2. The refuse compactor as defined in claim 1, including accumulating means for accumulating refuse within said compactor prior to compacting through said compacting means; accumulator-sensing means for sensing when refuse is transferred to said accumulating means; and disinfecting means actuated by said accumulator-sensing means for applying disinfectant to said refuse prior to compacting through said compacting means.

3. The refuse compactor as defined in claim 2 including timing means actuated by said accumulator-sensing means for determining when said accumulating means is filled with a predetermined amount of refuse for compacting.

4. The refuse compactor as defined in claim 2 including auxiliary timing means for timing the duration of operation of said compacting means to assure that said accumulator means will be cleared of accumulated refuse.

5. The refuse compactor as defined in claim 4 wherein said duration of operation of said compacting means is sufficient to clear said accumulating means of accumulated refuse.

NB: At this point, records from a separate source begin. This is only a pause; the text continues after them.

GO term: negative regulation of pupariation
Species: Drosophila melanogaster
Database: Gene Ontology annotations
Description: Any process that stops, prevents or reduces the rate of onset of pupariation.
Identifier: GO:0106024
Parent terms: is a negative regulation of post-embryonic development; is a regulation of pupariation
Regulates: negatively regulates pupariation
Aspect: biological process
Evidence codes: IMP mutant phenotype

Genes annotated directly (2):
- Ilp8 (Insulin-like peptide 8): involved in, IMP PMID:26510564
- Lgr3 (Leucine-rich repeat-containing G protein-coupled receptor 3): involved in, IMP PMID:26510564
mitotic spindle microtubule
Macaca mulatta, Gene Ontology annotations

Any microtubule that is part of a mitotic spindle; anchored at one spindle pole.

Identifier: GO:1990498
Parent terms: is a spindle microtubule; part of mitotic spindle
Aspect: cellular component
Evidence codes: IBA biological aspect of ancestor; IEA electronic annotation

Genes annotated directly (2):
- HAUS2 (HAUS augmin like complex subunit 2): is active in, IBA | located in, IEA
- HAUS6 (HAUS augmin like complex subunit 6): is active in, IBA | located in, IEA

Genes annotated directly: located in, IEA (12):
HAUS8 CEP295 HNRNPU SKA1 MAPRE1 MAP1S EML3 CLTC HAUS4 HAUS1 HAUS5 HAUS7
QTRT2, CER1, EXOC1, PLEKHG4, CALML3, KIAA1958, TTLL12, XRN2, TMEM144, NEDD8-MDP1, KPNA4, CENPE, WBP4, NOVA1, GRHPR, RTP2, CCDC171, IL10RB, SCRN3, DAO, RAD21L1, SLFN5, PIGR, LINC03040, CD63,
CCNE2, ABHD6, TMEM80, IFITM3, GRWD1, IL33R, RBM19, ANO8, C16orf86, CHRNB4, MCPH1, TUBG1, PAQR4, PCID2, VRK1, DNAJB6, BACH2, CACNG8, RPLP0, ZZZ3, CCDC157, SGO2, CKLF-CMTM1, KCNT1, COL17A1,
HNRNPH2, GCA, PROS1, ODR4, ZNF146, CFAP119, FAM13C, KNDC1, CD58, MAP3K9, PUS7L, MUC3A, ASB13, P2RY6, IGLV4-69, SELENON, CLDN1, NUDT3, TDRD3, VAV2, COMMD4, RXFP1, TKFC, AASS, FOXJ2,
SMC2, CHORDC1, NIT2, EIF3L, TEX55, ZMYND8, ACBD4, NDUFA10, PTAR1, F3, CEP72, RARS1, ZNF433, SMAGP, DCLK2, HECTD1, RGS7, STRADB, CRYBA2, VGLL3, HIVEP1, HLX, SPI1, DPP6, ZNF385D,
CNTN4, FAM234B, DYDC1, RNF149, VIPR1, C4orf50, IFNA1, RPLP2, ZC4H2, ASAH1, IL36B, ZNF773, POU2AF1, NBDY, USP9X, DHX38, DUS3L, STX1B, IL23A, TMEM184A, RIPK4, ZMAT1, FGF5, NAGLU, JPT1,
PDSS2, MTBP, LRRIQ1, TMEM174, IGF2R, NOP56, PRDM16, PTPMT1, STAT5B, TMEM248, PWWP2B, OPA3, PLB1, KCNC1, SOWAHD, CASP1, FGB, LOXL1, NCAPH, COBLL1, S100P, EXPH5, SEC16B, FRY, NRL,
NHLH2, CDO1, KMT5A, TRBJ2-2, UBE2D4, CDKL1, CNIH3, TGFA, PRRX2, ZNF615, CYBC1, POR, SAMD13, SLF2, LYRM7, S100Z, PTPRS, FBXO39, ZNF845, SAMD9L, NPPC, FAM135A, NIPA1, ARPC5, CPA1,
FOXN3, SPACDR, CXCL2, MT-ATP6, LASP1NB, GLCE, ERCC8, MPC1, RANBP1, FAM168B, TNS1, POC5, TBL3, MOG, SZRD1, CADPS2, RHBDL3, GSTK1, MECR, IL12RB2, AP2M1, ZNG1E, WDR43, FKSG49, FASLG,
SH3TC2, RHOB, ADPRS, ZNF441, RPS19BP1, RBM43, DCTN5, FAH, CUL2, NBL1, PAX9, PTGIS, TINCR, JADE3, TRAJ46, RPH3A, KRT79, CDH1, NDUFV2, TTLL3, TRIM40, BCAP29, RASA4B, DMC1, FBRS,
NUDT17, GSN, TIGD7, AXIN2, NFKBID, RNF169, OTUD4, CRAMP1, OR2B11, ZNF155, DUOX2, OAT, HELZ, CYTIP, SLC24A4, ATP11C, KLHL23, FATE1, ANXA13, PLCB3, CHI3L1, MRPS28, TEX2, CHMP4A, KCNQ5,
SPATS2L, AGO4, ZNF37A, NINJ1, DOK7, MED20, PSMD10, PGM1, RAG1, TMPRSS6, BNIP3, ARHGAP5, DLX5, ARL2BP, CENPV, PCDH1, LRWD1, GABRE, KRTAP4-8, ABCC12, PCNA, TMEM243, ECE2, JKAMP, GMFG,
UBLCP1, MAU2, KCNA5, ATG16L1, GRIFIN, MACC1, TYW3, PLEC, EZH2, DYNLT4, PABPC1L, SLC35D4, IFIT1, USPL1, WNK3, NT5C, DST, PAM16, PLXNA2, IL5, AOPEP, SGSH, ELK4, LIN52, SLC25A6,
DAB2IP, PARD3, MAEL, TOR3A, SMPDL3B, IGLV2-18, CFAP46, FKBP9, TIMCC, HSBP1L1, IGLV2-23, GAREM1, YIF1A, TLR1, C5orf47, POLR1D, CD1A, AOX1, TNFSF12, TMIGD3, CSNK1G1, CABLES1, NCBP3, SDR42E1, BPHL,
HOXB2, SMARCD2, NAPA, FAM177B, LRP11, GPR68, ICAM2, H1-3, FN3KRP, GGNBP2, REEP1, LRRN3, TMED2, CHCHD3, LYPD6B, COPZ1, MTHFD1L, TMEM204, HYPK, ANAPC16, PTPN13, UTP23, BIRC2, TLE5, CADM4,
EPHB1, CIAPIN1, KATNAL1, EIF3K, FADS2, PPA1, SETBP1, EIF4A1, CCL22, FAM90A1, CSNK1E, PPP4C, ZNF768, ADSL, NT5C3B, NCKAP5, FERRY3, ASPN, SCAND3, UBE2E1, GTF3C6, PCDHB11, YARS1, PLA2G4D, PTN,
Organism: Homo sapiens
Source: miEAA, NPInter mature

microRNAs (5):
- hsa-miR-1306-3p
- hsa-miR-130a-3p
- hsa-miR-23a-3p
- hsa-miR-23b-3p
- hsa-miR-570-3p

microRNA set: OLFM3
NKX2-5 (NK2 homeobox 5)
Homo sapiens, ChEA3 tissue library, endocrine glands

Content: genes co-expressed with the factor in samples of this tissue

Co-expressed genes (300):
KRT81 ZIC2 PAX2 LY6K NYX SLC7A5 GBX2 WNT10B MGAT5B ELFN2 IRAK1 SLC17A3 BCO1 CTB-60B18.15 CNN2P1 RP11-381E24.1 HNF1B ZNF488 GALNT14 RHBDL3 B4GALNT1 BTBD16 SKA3 PKN3 FOSL1
MCM4 LMNB2 ZWINT TCF19 MYBL2 RP11-564D11.3 RP11-356M20.1 MYH16 PLEC WWTR1 MKI67 AC125634.1 WNT7B TAS2R2 FOXM1 TFAP2A SAPCD2 CGB8 TFDP1 GPR45 AC013444.1 NCAPD2 COTL1 TM4SF18 ACTL8
LRRN4 NCEH1 PARP1P1 KIF18B ANLN CEP55 NCAPH TACC3 SHCBP1 KIF11 SNX18P7 NOLC1 RAD54B RP5-903E17.2 SERTAD4 TRNP1 LFNG LBR RRAS2 ALPK2 NIBAN1 HAVCR1 ADAMTS3 PHF19 TUBA1C
RP11-805F19.4 DHFR ALX4 UBASH3B CES1P2 KRT85 KIFC1 POP1 TYMS ARSL GNRHR2P1 TM4SF19-DYNLT2B S1PR5 PTDSS1 CIMIP2C SACK1D PAICS ARHGAP11A NUP188 TOR4A CCNA2 TMPO JPT2 BOP1 SLCO1B1
CNIH2 CCT3 RP11-101E3.5 RP11-1166P10.1 CDCA8 HKDC1 RP11-49I11.2 ECT2 AC005077.14 CPNE7 RP13-644M16.5 SMC4 ABCA12 APOBEC3B PKM RRS1 CALB2 RP11-815J4.7 CH17-296N19.1 RP11-49I11.3 UHRF1 ERCC2 PLK1 UCK2 TPX2
CSE1L TUBB ESPL1 INCENP ARL4C FEN1 CAD TIMELESS PABPC1 FANCI S100A16 RACGAP1 HJURP FOXF2 UGT2B7 MSANTD3 CDCA7 KCNMA1 MCM6 KPNB1 NCAPG HGH1 PKHD1 ENO1 WDR5
IGSF23 INTS8 NEK6 EXT1 FLNA CATSPERQ KRT87P RP4-576H24.4 ANKRD33B LOXL2 MTFR2 CDCA5 NECTIN1 LAMB3 RP11-697E2.6 RGS20 GOLGA8UP MTDH OSCAR HDGF KIF4A NPM1 FJX1 OR1F1 B3GALT5
HSP90AA1 GINS1 PSMD2 RP11-318K12.1 SLC7A1 TRPV4 DHX9 AC006026.9 RP11-989E6.13 RP13-644M16.1 METAP1 RAD21 RP13-685P2.7 POLR3G DHFRP1 PSRC1 NUCLEOLIN TMED10P1 SP140 PLK2 RP11-424C20.2 CARM1 RP11-146E13.5 ARMC1 RP11-573D15.1
FLG NUS1P2 KIF23 RP11-671M22.4 TNFRSF11A TAF5L WNT5B IPO4 LRRC20 KIF14 RP11-125H8.1 CHRAC1 DNMT1 C12orf75 MCM2 LMNB1 OR2AG2 MPZL1 BNC1 TEDC2 CHD1L CHST3 DDX21 EPRS1 CBX2
PRR11 CDKN2A PRKDC RPS2P5 ADISSP TOP2A CYP2J2 NBN TGS1 PRKCE ROPN1L ANXA2P3 KIF20A NKX3-2 SLCO1B3 AC114776.1 EIF5A TOMM40 TERF1 DSCC1 TLL2 GAS2L1 HNRNPF VARS1 H2AC3P
AURKA CSPG5 KAAG1 TUBB4B FAM81A CACYBP PLEKHA6 RRM2 TTLL12 GGH DARS2 MYBL1 CDC45 OR1F2P HSPA8 SCRIB MMP17 TSPY5P ANP32B IARS1 RUMY3 IPO9 FIGNL1 AC005363.9 CENPF
EIF3B NSD2 C11orf16 PTPN14 RP11-411B10.8 AC002310.13 PSMD3 C18orf54 KHSRP HNRNPLP1 MCM3 GEMIN8P4 RP11-125O5.2 RAD51AP1 ERLIN1 MTHFD2 RPSAP70 BNIP3P11 LL0XNC01-240C2.1 RUMY4 EHD1 TMEM250 SMTN HPCAL1 TCOF1
Set: PMC6233321 F1
Species: Homo sapiens
Database: Enrichr library PFOCR Pathways 2023
Study: PMC6233321
Set type: genes read from a pathway figure of a published paper
Resource: https://pfocr.wikipathways.org/

Genes (9):
- CERS4 (ceramide synthase 4)
- CERK (ceramide kinase)
- SMS-PS
- CERS5 (ceramide synthase 5)
- CERS3 (ceramide synthase 3)
- SMS (spermine synthase)
- CERS1 (ceramide synthase 1)
- CERS6 (ceramide synthase 6)
- CERS2 (ceramide synthase 2)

6. The refuse compactor as defined in claim 2 wherein said accumulator-sensing means comprises photosensitive means within said accumulating means.

7. The refuse compactor as defined in claim 1 including protective means connected to said compacting means for transferring said compactor to an inoperative state when said pressure exceeds a predetermined safe pressure limit and when access doors of said compactor are open, said protective means also including means for rendering said compactor inoperative when said pressure is below a predetermined level.

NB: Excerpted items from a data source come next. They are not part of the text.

negative regulation of P-type sodium:potassium-exchanging transporter activity (biological process, GO:1903407)
- IGF1: involved in, ISS

negative regulation of amyloid fibril formation (biological process, GO:1905907)
- APOE: involved in, ISS

negative regulation of axon extension (biological process, GO:0030517)
- MT3: involved in, ISS

negative regulation of cell growth (biological process, GO:0030308)
- MT3: involved in, ISS

negative regulation of neuron apoptotic process (biological process, GO:0043524)
- SOD1: involved in, ISS
- MT3: involved in, ISS

negative regulation of oxidoreductase activity (biological process, GO:0051354)
- MT3: involved in, ISS

neurofilament cytoskeleton organization (biological process, GO:0060052)
- SOD1: involved in, ISS

ovarian follicle development (biological process, GO:0001541)
- SOD1: involved in, ISS

peripheral nervous system myelin maintenance (biological process, GO:0032287)
- SOD1: involved in, ISS

phagocytosis, engulfment (biological process, GO:0006911)
- E6Y8P5: involved in, ISS

positive regulation of DNA-templated transcription (biological process, GO:0045893)
- HIF1A: involved in, ISS
- MT3: involved in, ISS

positive regulation of ERK1 and ERK2 cascade (biological process, GO:0070374)
- MT3: involved in, ISS

positive regulation of G1/S transition of mitotic cell cycle (biological process, GO:1900087)
- E6Y8P5: involved in, ISS

positive regulation of MAPK cascade (biological process, GO:0043410)
- SOD1: acts upstream of or within, ISS

positive regulation of P-type sodium:potassium-exchanging transporter activity (biological process, GO:1903408)
- IGF1: involved in, ISS

positive regulation of T cell migration (biological process, GO:2000406)
- E6Y8P5: involved in, ISS

positive regulation of T cell proliferation (biological process, GO:0042102)
- E6Y8P5: involved in, ISS

positive regulation of amyloid-beta clearance (biological process, GO:1900223)
- APOE: involved in, ISS

positive regulation of cytokine production (biological process, GO:0001819)
- SOD1: involved in, ISS

positive regulation of cytokine production involved in inflammatory response (biological process, GO:1900017)
- HIF1A: involved in, ISS

positive regulation of gene expression (biological process, GO:0010628)
- MT3: involved in, ISS

positive regulation of microtubule nucleation (biological process, GO:0090063)
- HSPA1B: involved in, ISS

positive regulation of monocyte chemotaxis (biological process, GO:0090026)
- E6Y8P5: involved in, ISS

positive regulation of protein phosphorylation (biological process, GO:0001934)
- MT3: involved in, ISS

positive regulation of smooth muscle cell chemotaxis (biological process, GO:0071673)
- E6Y8P5: involved in, ISS

positive regulation of smooth muscle cell proliferation (biological process, GO:0048661)
- E6Y8P5: involved in, ISS

positive regulation of steroid biosynthetic process (biological process, GO:0010893)
- CGA: involved in, ISS

positive regulation of transcription by RNA polymerase II (biological process, GO:0045944)
- HIF1A: involved in, ISS

positive regulation of vascular endothelial growth factor production (biological process, GO:0010575)
- HIF1A: involved in, ISS

positive regulation of vascular endothelial growth factor receptor signaling pathway (biological process, GO:0030949)
- MT3: involved in, ISS

protein refolding (biological process, GO:0042026)
- HSPA1B: involved in, ISS

protein stabilization (biological process, GO:0050821)
- MT3: involved in, ISS

proton motive force-driven ATP synthesis (biological process, GO:0015986)
- MT-ATP6: involved in, ISS

proton transmembrane transport (biological process, GO:1902600)
- MT-ATP6: involved in, ISS

reactive oxygen species metabolic process (biological process, GO:0072593)
- SOD1: involved in, ISS

regulation of blood pressure (biological process, GO:0008217)
- SOD1: involved in, ISS

regulation of gene expression (biological process, GO:0010468)
- HIF1A: involved in, ISS

regulation of glycolytic process (biological process, GO:0006110)
- HIF1A: involved in, ISS

regulation of mitochondrial membrane potential (biological process, GO:0051881)
- SOD1: involved in, ISS

regulation of mitotic spindle assembly (biological process, GO:1901673)
- HSPA1B: involved in, ISS

regulation of multicellular organism growth (biological process, GO:0040014)
- SOD1: involved in, ISS

regulation of protein neddylation (biological process, GO:2000434)
- HIF1A: involved in, ISS

regulation of signaling receptor activity (biological process, GO:0010469)
- CGA: involved in, ISS

relaxation of vascular associated smooth muscle (biological process, GO:0060087)
- SOD1: involved in, ISS

removal of superoxide radicals (biological process, GO:0019430)
- SOD1: involved in, ISS
- MB: involved in, ISS
- MT3: involved in, ISS

respiratory chain complex IV assembly (biological process, GO:0008535)
- MT-CO3: involved in, ISS

response to 11-deoxycorticosterone (biological process, GO:1903496)
- D4P2Z5 (Alpha-lactalbumin): involved in, ISS
- D3Y646: involved in, ISS

response to antibiotic (biological process, GO:0046677)
- A0A088QFM6: involved in, ISS

response to axon injury (biological process, GO:0048678)
- SOD1: involved in, ISS

response to cold (biological process, GO:0009409)
- HSPA2 (Heat shock-related 70 kDa protein 2): involved in, ISS
- A0A088Q2J5 (60 kDa heat shock protein, mitochondrial): involved in, ISS
- A0A088QFM6: involved in, ISS

response to dehydroepiandrosterone (biological process, GO:1903494)
- D4P2Z5: involved in, ISS
- D3Y646: involved in, ISS

response to estradiol (biological process, GO:0032355)
- D4P2Z5: involved in, ISS
- D3Y646: involved in, ISS

response to ethanol (biological process, GO:0045471)
- SOD1: involved in, ISS

response to glucose (biological process, GO:0009749)
- E1ACW2: involved in, ISS

response to growth hormone (biological process, GO:0060416)
- IGF1: involved in, ISS

response to heat (biological process, GO:0009408)
- SOD1: involved in, ISS
- HSPA2: involved in, ISS
- A0A088QFM6: involved in, ISS

response to hydrogen peroxide (biological process, GO:0042542)
- SOD1: involved in, ISS

response to hypoxia (biological process, GO:0001666)
- HIF1A: involved in, ISS
- MT3: involved in, ISS

response to insulin (biological process, GO:0032868)
- IGF2: involved in, ISS
- IGF1: involved in, ISS

response to progesterone (biological process, GO:0032570)
- D4P2Z5: involved in, ISS
- D3Y646: involved in, ISS

response to reactive oxygen species (biological process, GO:0000302)
- HIF1A: involved in, ISS

response to superoxide (biological process, GO:0000303)
- SOD1: involved in, ISS

retina homeostasis (biological process, GO:0001895)
- SOD1: involved in, ISS

ruffle assembly (biological process, GO:0097178)
- E6Y8P5: involved in, ISS

sensory perception of sound (biological process, GO:0007605)
- SOD1: involved in, ISS

spermatogenesis (biological process, GO:0007283)
- SOD1: involved in, ISS

superoxide metabolic process (biological process, GO:0006801)
- SOD1: involved in, ISS

transmission of nerve impulse (biological process, GO:0019226)
- SOD1: involved in, ISS

triglyceride-rich lipoprotein particle clearance (biological process, GO:0071830)
- APOE: involved in, ISS

very-low-density lipoprotein particle clearance (biological process, GO:0034447)
- APOE: involved in, ISS

zinc ion transport (biological process, GO:0006829)
- MT3: involved in, ISS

8. The refuse compactor as defined in claim 1 including ejecting door means through which said compacted mass is ejected from said compactor, said ejecting door means covering an opening of said compactor during operation of said compacting means and being actuated by said pressure-sensing means for uncovering said opening prior to ejecting said compacted mass therethrough.

9. The refuse compactor as defined in claim 8 including means for sensing when said ejection door has uncovered said opening and actuating thereafter said ejecting means for ejecting said compacted mass from said compactor.

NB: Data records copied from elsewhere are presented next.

dystonia 9
Xenopus tropicalis, Alliance of Genome Resources disease annotations

A dystonia that is characterized by paroxysmal choreoathetosis and progressive spastic paraplegia, with episodes often precipitated by alcohol, fatigue, or emotional stress, and that has material basis in autosomal dominant inheritance of heterozygous mutation in the solute carrier family 2 member 1 (SLC2A1) gene on chromosome 1p34.

Identifier: DOID:0090044
Synonyms: DYT9; episodic choreoathetosis/spasticity; kinesigenic choreoathetosis with episodic ataxia and spasticity; paroxysmal choreoathetosis with episodic ataxia; paroxysmal choreoathetosis with spasticity
Parent terms: is a autosomal dominant disease; is a glucose transporter type 1 deficiency syndrome; is a dystonia; is a Muscle Spasticity
Evidence codes: IEA electronic annotation

Associated genes (1):
- slc2a1 (solute carrier family 2 (facilitated glucose transporter), member 1): implicated via orthology, IEA based on SLC2A1 (Hsa)
# Sitosterolemia

Organism: Homo sapiens
Source: Enrichr library Rare Diseases GeneRIF ARCHS4 Predictions
Set type: genes associated with a disease
Resource: https://www.ncbi.nlm.nih.gov/gene/about-generif

Genes (200):
HAO1, CREB3L3, ASGR1, AMBP, CYP4F12, AADAC, F2, APOA5, MTTP, APOC1, C3, NR1I2, PGLYRP2, APOC4-APOC2, PCK1, VTN, FMO5, ITIH4, AFM, CYP2C18, PIPOX, SLC38A3, CFI, GJB1, NR1H4,
SERPINA1, HGFAC, CFHR5, RP11-400G3.5, SLC25A47, TMEM82, ASGR2, APOC2, SLC39A14, SERPINA5, HNF4A, BAAT, SEC16B, GYS2, PRAP1, C9, FGA, HP, CFHR2, RP11-407N17.3, SULT2A1, ENTPD5, HYAL1, F11, TAT,
CYP4A22, FGG, RBP5, AHSG, AGXT, CFB, C5, HSD17B6, BHMT, ADH6, DMGDH, PCK2, SLC39A5, ADH4, ORM2, ALB, TF, FGL1, UGT2A3, MAT1A, CYP2A6, ACY1, CYP4F2, POR, ACSM2A,
PRODH2, ACSM5, HPR, C4BPA, HPN, AGXT2, INHBC, CYP4A11, C8B, CYP3A4, ALDH4A1, C4A, GBA3, HPX, APOB, ABCC2, UGT2B15, C6, MOGAT2, ABCG5, LPA, HABP2, SAA4, CYP2E1, NAT2,
ACOX2, CYP8B1, UGT2B4, KNG1, ITIH1, GLTPD2, SELENOP, SLCO1B1, GBP7, RGN, SERPINA4, ARG1, PLA2G12B, F12, SERPINF2, SERPINC1, CYP2C9, FGB, UGT1A1, C3P1, HAO2, KHK, APOM, ITIH2, A1CF,
SLC13A5, APOC3, CYP2D6, TMPRSS6, CES2, ALDOB, CFHR3, OTC, PON1, ACSM2B, ABCC6, GLYCTK, APOH, TM4SF5, AGT, HRG, CYP2C8, UROC1, ABCG8, SLC2A2, TDO2, DPYS, CPB2, MST1, SEMA4G,
PAH, MBL2, AKR1C4, UGT1A3, APOF, F7, F13B, ITIH3, EHHADH, ANGPTL3, MST1P2, C2, ANG, G6PC1, MLXIPL, ORM1, C8A, HPD, FABP1, F9, PLGLB2, SLC22A1, FMO3, PLG, SERPIND1,
MTND4P20, BHMT2, RBP4, SLC28A1, FTCD, SLC5A9, F5, GCKR, HGD, UGT2B7, ADH1A, PBLD, AOX1, AKR7A3, UGT1A4, UGT1A9, RP4-608O15.3, ACOT12, GLYATL1, UGT2B10, SLC22A7, CYP2B6, ABCB4, SMLR1, PROC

10. The refuse compactor as defined in claim 9 including means for sensing when said compacted mass has been ejected through said opening and actuating said ejecting door for covering said opening after ejection of said compacted mass.

11. The refuse compactor as defined in claim 10, including means for advancing a conveyor to replace a filled refuse container with an empty one at the completion of said ejecting means.

12. The refuse compactor as defined in claim 1 wherein said compacting means and said ejecting means comprise hydraulically operated cylinders and pistons.

13. The refuse compactor as defined in claim 12 wherein said pressure-sensing means measures the hydraulic pressure of said compacting means.

14. A method for compacting refuse materials comprising the steps of: accumulating a predetermined quantity of uncompacted refuse which when compacted constitutes a compacted mass of refuse of predetermined density and volume; applying pressure to said predetermined accumulated quantity of uncompacted refuse for compacting said refuse into predetermined shape within the confines of a predetermined space; removing said pressure from said refuse after the intensity of the applied pressure attains a predetermined level, said refuse being compacted into said compacted mass when the applied pressure has attained said level; timing the interval during which said pressure exceeds said level and continuing applying said pressure to said predetermined quantity of uncompacted refuse when said interval is below a predetermined magnitude for allowing breakage of normally noncompactible material, the application of said pressure being discontinued after said predetermined magnitude of said time interval has expired; opening said spaced to expose said compacted mass; ejecting said compacted mass from the confinements of said space; closing said space for compacting a subsequent predetermined quantity of refuse; and advancing a conveyor system to replace a filled refuse container with an empty one at the completion of said ejection cycle.